(DATA FOR THIS TASK)
EC 2.1.1.7: nicotinate N-methyltransferase

Reaction catalysed:
- nicotinate + S-adenosyl-L-methionine = N-methylnicotinate + S-adenosyl-L-homocysteine
Class: Transferases (EC 2.-.-.-) > Transferring one-carbon groups (EC 2.1.-.-) > Methyltransferases (EC 2.1.1.-)
Rhea reactions: nicotinate + S-adenosyl-L-methionine = N-methylnicotinate + S-adenosyl-L-homocysteine (RHEA:20241)

Swiss-Prot proteins (3 in 3 organisms):
- Arabidopsis thaliana (Mouse-ear cress): NANMT1 (Q9SCP7)
- Glycine max (Soybean) (Glycine hispida): NANMT1 (I1M2U5)
- Oryza sativa subsp. japonica (Rice): NANMT1 (Q6K9X3)
Abstract:
This AOP starts with inhibition of Fyna (Src family tyrosine kinase A) activity and leads to increased mortality (AO) via reduced eye size (microphthalmos). Inhibition of Fyna activity is defined as the molecular initiating event (MIE) that leads to reduction in Plxna2 phosphatase activity (KE1). Reduction in Plxna2 activity leads to overexpression of rasl11b (KE2). Increased levels of Rasl11b cause reduction of cell proliferation in the developing eye (KE3). Reduced cell proliferation in the developing eye leads to reduced eye size (KE4) which in turn leads to altered visual function (KE5). It is in some cases accompanied with severe eye deformation which can lead to increase in mortality for the individual. Fyna can be inhibited by pharmaceuticals, such as Saracatinib, Mastinib, Staurosporine and Rosmarinic acid, as has been shown in several in vitro studies. As Fyna kinase inhibition is being intensively studied in the fields of Alzheimer's disease and anti-inflammatory therapy, the use of the inhibitors has the potential to significantly increase in the following decades. The key events described in this AOP were mostly studied in Zebrafish (Danio rerio) but can be theoretically transferred to other vertebrates as the involved genes are highly similar among vertebrates.

Events in order:
1. Molecular initiating event: Inhibition of Fyna [molecular level]
2. Key event: Inhibition of Plxna2 [molecular level]
3. Key event: Overexpression of rasl11b [molecular level]
4. Key event: Decrease, Cell proliferation [cellular level]
5. Key event: Decreased, Eye size [organ level]
6. Key event: Altered, Visual function [organ level]
7. Adverse outcome: Increased Mortality [population level]
8. Adverse outcome: Decrease, Population growth rate [population level]

Causal links:
- Inhibition of Fyna -> Inhibition of Plxna2 (adjacent, evidence moderate, quantitative understanding low)
- Inhibition of Plxna2 -> Overexpression of rasl11b (adjacent, evidence low, quantitative understanding low)
- Overexpression of rasl11b -> Decrease, Cell proliferation (adjacent, evidence high, quantitative understanding low)
- Decrease, Cell proliferation -> Decreased, Eye size (adjacent, evidence high, quantitative understanding low)
- Decreased, Eye size -> Altered, Visual function (adjacent)
- Altered, Visual function -> Increased Mortality (adjacent)
- Increased Mortality -> Decrease, Population growth rate (adjacent, evidence high, quantitative understanding high)

Prototypical stressors: Rosmarinic acid; Saracatinib (CAS 379231-04-6); Staurosporine (CAS 62996-74-1)

Taxa (evidence): zebrafish (high)
Life stages: During brain development (high)

Background:
The motivation behind building the AOP was methodological. Our team has recently developed molecular causal networks for developmental cardiotoxicity and neurotoxicity in zebrafish (doi.org/10.1021/acs.chemrestox.0c00095). These networks are highly curated, but rather large, going from adverse outcomes on the organ level upstream to wherever evidence takes us (many times finishing at what would be called MIEs). As there are many causal networks already present on the http://causalbionet.com/ (mostly for humans and for lung conditions), we were wondering how the rich knowledge available in causal pathways could be translated to AOPs. The AOP described in this document is one such example.

Evidence for chemical initiation (Inhibition of Fyna):
Evidence for perturbation of Fyna is available for rosmarinic acid (Jelić et al., 2007), stauroporine (Kinoshita et al., 2006; Lamers et al., 2003) and AZD0530 (Green et al., 2009, Morisot et al., 2019).

Regulatory relevance (Increased Mortality):
Increased mortality is one of the most common regulatory assessment endpoints, along with reduced growth and reduced reproduction.
Curated chemical-gene interactions, Comparative Toxicogenomics Database
Organism: Mus musculus

Interactions in context:
- FGG protein affects the reaction [the compound inhibits the reaction [1-Naphthylisothiocyanate results in increased expression of COL1A1 mRNA]] (PMID 26921287)
- the compound inhibits the reaction [1-Naphthylisothiocyanate results in increased expression of COL1A1 mRNA] (PMID 26921287)
- FGG protein affects the reaction [the compound inhibits the reaction [1-Naphthylisothiocyanate results in increased expression of ITGB6 mRNA]] (PMID 26921287)
- FGG protein affects the reaction [the compound inhibits the reaction [1-Naphthylisothiocyanate results in increased expression of TGFB1 mRNA]] (PMID 26921287)
- FGG protein affects the reaction [the compound inhibits the reaction [1-Naphthylisothiocyanate results in increased expression of TGFB2 mRNA]] (PMID 26921287)
- FGG protein affects the susceptibility to the compound (PMID 26921287)
- the compound inhibits the reaction [1-Naphthylisothiocyanate results in increased expression of ITGB6 mRNA] (PMID 26921287)
- the compound inhibits the reaction [1-Naphthylisothiocyanate results in increased expression of KRT19 protein] (PMID 26921287)
- the compound inhibits the reaction [1-Naphthylisothiocyanate results in increased expression of NOS2 mRNA] (PMID 26921287)
- the compound inhibits the reaction [1-Naphthylisothiocyanate results in increased expression of TGFB2 mRNA] (PMID 26921287)

Effects on cell and tissue processes:
- the compound inhibits the reaction [1-Naphthylisothiocyanate results in increased cell population proliferation], in Bile Ducts (PMID 26921287)

Compound: leukadherin-1 (MeSH C000589733)
# Deubiquitination of H2AK119
KEGG network element N01585, Homo sapiens
Type: Reference

## Definition
PR-DUB -| cPRC1

## Steps
1. PR-DUB (BAP1+(ASXL1, ASXL2, ASXL3)+(OGT+HCFC1+FOXK1, FOXK2+YY1+MBD5, MBD6)) inhibits cPRC1 ((PCGF2, BMI1)+(RING1, RNF2)+(CBX2, CBX4, CBX6, CBX7, CBX8)+(SCMH1, SCML1, SCML2)+(PHC1+PHC2+PHC3)).

## Genes
  BAP1; BRCA1 associated protein 1 (GeneID 8314)
  ASXL1; ASXL transcriptional regulator 1 (GeneID 171023)
  ASXL2; ASXL transcriptional regulator 2 (GeneID 55252)
  ASXL3; ASXL transcriptional regulator 3 (GeneID 80816)
  OGT; O-linked N-acetylglucosamine (GlcNAc) transferase (GeneID 8473)
  HCFC1; host cell factor C1 (GeneID 3054)
  FOXK1; forkhead box K1 (GeneID 221937)
  FOXK2; forkhead box K2 (GeneID 3607)
  YY1; YY1 transcription factor (GeneID 7528)
  MBD5; methyl-CpG binding domain protein 5 (GeneID 55777)
  MBD6; methyl-CpG binding domain protein 6 (GeneID 114785)
  PCGF2; polycomb group ring finger 2 (GeneID 7703)
  BMI1; BMI1 proto-oncogene, polycomb ring finger (GeneID 648)
  RING1; ring finger protein 1 (GeneID 6015)
  RNF2; ring finger protein 2 (GeneID 6045)
  CBX2; chromobox 2 (GeneID 84733)
  CBX4; chromobox 4 (GeneID 8535)
  CBX6; chromobox 6 (GeneID 23466)
  CBX7; chromobox 7 (GeneID 23492)
  CBX8; chromobox 8 (GeneID 57332)
  SCMH1; Scm polycomb group protein homolog 1 (GeneID 22955)
  SCML1; Scm polycomb group protein like 1 (GeneID 6322)
  SCML2; Scm polycomb group protein like 2 (GeneID 10389)
  PHC1; polyhomeotic homolog 1 (GeneID 1911)
  PHC2; polyhomeotic homolog 2 (GeneID 1912)
  PHC3; polyhomeotic homolog 3 (GeneID 80012)

## Network maps
  Epigenetic regulation by Polycomb complexes (nt06523)

## References
  Barbour H et al. Polycomb group-mediated histone H2A monoubiquitination in epigenome regulation and nuclear processes. Nat Commun 11:5947 (2020) doi:10.1038/s41467-020-19722-9
  Chittock EC et al. Molecular architecture of polycomb repressive complexes. Biochem Soc Trans 45:193-205 (2017) doi:10.1042/BST20160173
  Szczepanski AP and Wang L. Emerging multifaceted roles of BAP1 complexes in biological processes. Cell Death Discov 7:20 (2021) doi:10.1038/s41420-021-00406-2
FAM3A (Homo sapiens): relations recorded in Comparative Toxicogenomics Database

FAM3A is affected by Arsenic [PMID 25304211]; Resveratrol [PMID 23557933]; Selenium [PMID 19244175]; Vitamin E [PMID 19244175]; aflatoxin B1 [PMID 30157460]; benzo[a]pyrene [PMID 27901495]; bisphenol A [PMID 33376534]; hydralazine [PMID 17183730]; potassium chromate [PMID 22714537]; sunitinib [PMID 31533062]; valproic acid [PMID 17183730].
Pereira, P.J.B.; Bergner, A.; Macedo-Ribeiro, S.; Huber, R.; Matschiner, G.; Fritz, H.; Sommerhoff, C.P.; Bode, W. Human b-tryptase is a ring-like tetramer with active sites facing a central pore (1998), Nature, 392, 306-311.
Organisms: Homo sapiens
Protein: human
Substrates and products: fibrinogen + H2O -> fibrinogen fragments; 4 closely related isoenzymes, tryptase alpha, I tryptase, tryptase II/beta and III tryptase, preferentially cleaves peptide substrates carboxy-terminal to arginine and lysine residues, hydrolyses bronchodilatatory neuropeptides, vasoactive intestinal peptide and peptide histidine methionine in vitro, cleaves fibrinogen and fibronectin inactivating, and activating the zymogens of stromelysin-1 and urokinase-type plasminogen activator
Inhibitors (-): LDTI (only naturally occuring inhibitor, leech-derived tryptase inhibitor)
Localisation: secretory granule
Subunits: tetramer
Stability: stabilized by heparin proteoglycans
Crystal structure: 3A crystal structure in a complex with 4-amidinophenyl pyruvic acid, large crystals of the tetragonal space group P4(1) with cell axes a = b = 82.93 A
Application: medicine (potent and selective inhibitor of tryptase will be an essential tool to determine the role of tryptase in inflammation and other processes, tryptase plays a role in asthma and other allergic and inflammatory skin diseases like psoriasis and atopic dermatitis)
Names used: human beta-tryptase

Sommerhoff, C.P.; Bode, W.; Pereira, P.J.; Stubbs, M.T.; Stuerzebecher, J.; Piechottka, G.P.; Matschiner, G.; Bergner, A. The structure of the human betaII-tryptase tetramer: fo(u)r better or worse (1999), Proc. Natl. Acad. Sci. USA, 96, 10984-10991.
Organisms: Homo sapiens
Protein: human
Subunits: tetramer (beta/II tryptase)
Stability: stabilized by heparin proteoglycans
Crystal structure: 3-A crystal structure of beta/II-tryptase
Application: medicine (potent and selective inhibitor of tryptase will be an essential tool to determine the role of tryptase in inflammation and other processes, tryptase plays a role in asthma and other allergic and inflammatory skin diseases like psoriasis and atopic dermatitis)
Names used: human betaII-tryptase
CACNA2D3 (calcium channel, voltage-dependent, alpha 2/delta subunit 3)
Signalling relations curated in SPIKE. Organism: Homo sapiens.

Upstream: ATM regulates (effect not stated) CACNA2D3 by phosphorylation. Shelly
Mitochondrial long chain fatty acid beta-oxidation
Organism: Danio rerio. WikiPathways WP498.
Classified as: fatty acid beta degradation pathway

Mitochondrial beta-oxidation of dietary long chain fatty acids starting in the cytosol.

Steps of the pathway:
- Long Chain Fatty Acid -> Long chain Acyl-CoA
- Long chain Acyl-CoA -> Long chain acyl-carnitine
- Long chain acyl-carnitine -> Long chain Acyl-CoA
- -Enoyl-CoA -> 3-L-Hydroxyacyl-CoA
- 3-L-Hydroxyacyl-CoA -> 3-Ketoacyl-CoA
- Acyl-CoA (n-2) -> Acetyl-CoA
- unsaturated -> 2,4 Dienoyl-CoA

Also drawn, without a connecting line: ACSL1 (acsl1a); ACSL2; ACSL3 (acsl3b); acsl4 (acsl4a); CPT1A; SLC25A20; Long chain acyl-carnitine; zgc:101627 (cpt2); zgc:64067 (acadvl); acadl; acadm; zgc:92400 (acads); zgc:112155 (pecr); DCI (eci1); zgc:77526 (ehhadh); zgc:86777 (hadh); HADHA (hadhaa); zgc:77634 (scp2a)

Gene products (16): slc25a20, acadl, acads, ehhadh, cpt2, scp2a, acsl2, pecr, hadhaa, acsl3b, acadm, hadh, eci1, acsl4a, acsl1a, acadvl

Small molecules: 2,4 Dienoyl-CoA, Acyl-CoA (n-2), 3-Ketoacyl-CoA, 3-L-Hydroxyacyl-CoA, Long chain acyl-carnitine, Long chain Acyl-CoA, Long Chain Fatty Acid

Diagram labels: cytosol; mitochondrial matrix; Acyl-CoA dehydrogenases; saturated; trans-
Notes on components:
- HADHA (hadhaa): similiar to: ECHA_RAT
Gamma-PGA synthesis pathway in Bacillus amyloliquefaciens NK-1 and the schematic of the metabolic engineering work carried out in this study
Enhancing poly-γ-glutamic acid production in Bacillus amyloliquefaciens by introducing the glutamate synthesis features from Corynebacterium glutamicum. Jun Feng, et al. Microb Cell Fact. 2017;16:88. PMC5440981, F2

γ-PGA synthesis pathway in Bacillus amyloliquefaciens NK-1 and the schematic of the metabolic engineering work carried out in this study
Regulator: ACTB
Type: protein
Organism: Homo sapiens
Identifier: P60709
Protein name: Actin, cytoplasmic 1

Targets:
1. ACTB up-regulates Early Endosome (complex) (indirect). PMID 19121306
2. ACTB up-regulates Endocytosis (phenotype) (indirect). PMID 19121306
3. ACTB up-regulates the quantity of F-actin_assembly (phenotype) by binding. PMID 28233384
4. ACTB is a component of Brain-specific SWI/SNF SMARCA2 variant (complex). PMID 11790558
5. ACTB is a component of Brain-specific SWI/SNF SMARCA4 variant (complex). PMID 11790558
6. ACTB is a component of Embryonic stem cell-specific SWI/SNF (complex). PMID 19279220
7. ACTB is a component of GBAF (complex). PMID 30397315
8. ACTB is a component of Muscle cell-specific SWI/SNF ARID1A variant (complex). PMID 11073988
9. ACTB is a component of Muscle cell-specific SWI/SNF ARID1B variant (complex). PMID 11073988
10. ACTB is a component of Muscle cell-specific SWI/SNF SMARCA4 variant (complex). PMID 11073988
11. ACTB is a component of Neural progenitor-specific SWI/SNF (complex). PMID 25195934
12. ACTB is a component of NuA4 complex (complex). PMID 14966270
13. ACTB is a component of SWI/SNF ACTL6A-ARID1A-SMARCA2 variant (complex). PMID 30397315
14. ACTB is a component of SWI/SNF ACTL6B varian (complex). PMID 30397315
A lipid-related gene of Macaca mulatta (LIPID MAPS Proteome Database).

This is ST3GAL3, ST3 beta-galactoside alpha-2,3-sialyltransferase 3 (Macaca mulatta).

(PROBLEM TO SOLVE)
Among the entries above, the lines between the ones containing "Gamma-PGA synthesis pathway" and "1. ACTB up-regulates", inclusive, are to be transcribed exactly. No other line is to be given.

(WRITTEN RESPONSE)
Gamma-PGA synthesis pathway in Bacillus amyloliquefaciens NK-1 and the schematic of the metabolic engineering work carried out in this study
Enhancing poly-γ-glutamic acid production in Bacillus amyloliquefaciens by introducing the glutamate synthesis features from Corynebacterium glutamicum. Jun Feng, et al. Microb Cell Fact. 2017;16:88. PMC5440981, F2

γ-PGA synthesis pathway in Bacillus amyloliquefaciens NK-1 and the schematic of the metabolic engineering work carried out in this study
Regulator: ACTB
Type: protein
Organism: Homo sapiens
Identifier: P60709
Protein name: Actin, cytoplasmic 1

Targets:
1. ACTB up-regulates Early Endosome (complex) (indirect). PMID 19121306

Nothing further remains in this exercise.